U24 is the an AD5662 DAC, with both VDD and Vref at +3.3V.

U25D is an OPA4170 opamp, with supply at +/-3.3V. It's in a non-inverting configuration. The transfer function is derived from:

$$V_{+}=\frac{1}{2}(V_{out}-3.3)$$, so $$V_{out}=2V_{+}+3.3$$

Two things that don't make sense to me:

  1. Input range of 0 to +3.3V would be amplified to [+3.3v, 9.9V] according to this transfer function, since the positive supply is only at +3.3V,that would result in Vout to be constantly at the rail.

  2. Since the input voltage is always positive, how can the output of the opamp ever be negative?

I would think that this is probably a mistake and that the left side of R61 should be connected to -3.3V, resulting in a transfer function $$V_{out}=2V_{+}-3.3$$, which would work as advertised.

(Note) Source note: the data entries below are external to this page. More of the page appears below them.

7,8-dihydroneopterin triphosphate biosynthesis in Mycetocola zhujimingii

Class: Cofactor biosynthesis. Proteins placed by automatic annotation (unreviewed entries).

Sub-pathway: 7,8-dihydroneopterin triphosphate from GTP
Step 1 of 1: GTP cyclohydrolase I (EC 3.5.4.16). Genes: folE (DF223_04720, A0A2U1TG15)
  GTP + H2O = 7,8-dihydroneopterin 3'-triphosphate + formate + H(+) [RHEA:17473]
7,8-dihydroneopterin triphosphate biosynthesis in Xiphophorus couchianus

Class: Cofactor biosynthesis. Proteins placed by automatic annotation (unreviewed entries).

Sub-pathway: 7,8-dihydroneopterin triphosphate from GTP
Step 1 of 1: GTP cyclohydrolase I (EC 3.5.4.16). Genes: ENSXCOG00000005802.1 (A0A3B5LI42)
  GTP + H2O = 7,8-dihydroneopterin 3'-triphosphate + formate + H(+) [RHEA:17473]
Organism: Natronincola peptidivorans. Proteins placed by automatic annotation (unreviewed entries).

Sub-pathway: 7,8-dihydroneopterin triphosphate from GTP
Step 1 of 1: GTP cyclohydrolase I (EC 3.5.4.16). Genes: folE (SAMN05660297_02072, A0A1I0DMD3)
  GTP + H2O = 7,8-dihydroneopterin 3'-triphosphate + formate + H(+) [RHEA:17473]

Pathway: 7,8-dihydroneopterin triphosphate biosynthesis (cofactor biosynthesis) in Natronincola peptidivorans.
Organism: Kribbella rubisoli. Proteins placed by automatic annotation (unreviewed entries).

Sub-pathway: 7,8-dihydroneopterin triphosphate from GTP
Step 1 of 1: GTP cyclohydrolase I (EC 3.5.4.16). Genes: folE (EV645_5573, A0A4Q7WPW2), folE (EV645_2127, A0A4Q7X9T1)
  GTP + H2O = 7,8-dihydroneopterin 3'-triphosphate + formate + H(+) [RHEA:17473]

Pathway: 7,8-dihydroneopterin triphosphate biosynthesis (cofactor biosynthesis) in Kribbella rubisoli.
Organism: Caldilinea aerophila DSM 14535 = NBRC 104270. Proteins placed by automatic annotation (unreviewed entries).

Sub-pathway: 7,8-dihydroneopterin triphosphate from GTP
Step 1 of 1: GTP cyclohydrolase I (EC 3.5.4.16). Genes: folE2 (CLDAP_28270, I0I6H9)
  GTP + H2O = 7,8-dihydroneopterin 3'-triphosphate + formate + H(+) [RHEA:17473]

Pathway: 7,8-dihydroneopterin triphosphate biosynthesis (cofactor biosynthesis) in Caldilinea aerophila DSM 14535 = NBRC 104270.
7,8-dihydroneopterin triphosphate biosynthesis in Methylophilales bacterium HTCC2181

Class: Cofactor biosynthesis. Proteins placed by automatic annotation (unreviewed entries).

Sub-pathway: 7,8-dihydroneopterin triphosphate from GTP
Step 1 of 1: GTP cyclohydrolase I (EC 3.5.4.16). Genes: folE2 (MB2181_05895, A0P7S6)
  GTP + H2O = 7,8-dihydroneopterin 3'-triphosphate + formate + H(+) [RHEA:17473]
Organism: Helopsaltes ochotensis. Proteins placed by automatic annotation (unreviewed entries).

Sub-pathway: 7,8-dihydroneopterin triphosphate from GTP
Step 1 of 1: GTP cyclohydrolase I (EC 3.5.4.16). Genes: Gch1 (LOCOCH_R06579, A0A7L1RMX4)
  GTP + H2O = 7,8-dihydroneopterin 3'-triphosphate + formate + H(+) [RHEA:17473]

Pathway: 7,8-dihydroneopterin triphosphate biosynthesis (cofactor biosynthesis) in Helopsaltes ochotensis.
7,8-dihydroneopterin triphosphate biosynthesis in Alcanivorax nanhaiticus

Class: Cofactor biosynthesis. Proteins placed by automatic annotation (unreviewed entries).

Sub-pathway: 7,8-dihydroneopterin triphosphate from GTP
Step 1 of 1: GTP cyclohydrolase I (EC 3.5.4.16). Genes: folE2 (Y5S_02466, A0A095SIJ5)
  GTP + H2O = 7,8-dihydroneopterin 3'-triphosphate + formate + H(+) [RHEA:17473]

However, the production board does indeed follow the schematic, and the opamp converts a strictly positive Vout (sinusoid with offset) from the DAC to a zero-centered signal. This wouldn't surprise me if the DAC output is capacitively coupled to the opamp. But R57 and C51 act as a low-pass filter, so I'm kinda stumped here.

Clearly this board's design works as advertised, but it doesn't make sense to me why. Can anyone point out where I'm making mistakes in my analysis?


Edit: Seems like I made a pretty silly mistake in my transfer function derivation, should be $$V_{+}=\frac{1}{2}(V_{out}-3.3)+3.3$$ to account for the voltage divider potential as being offset from 3.3 rather than ground.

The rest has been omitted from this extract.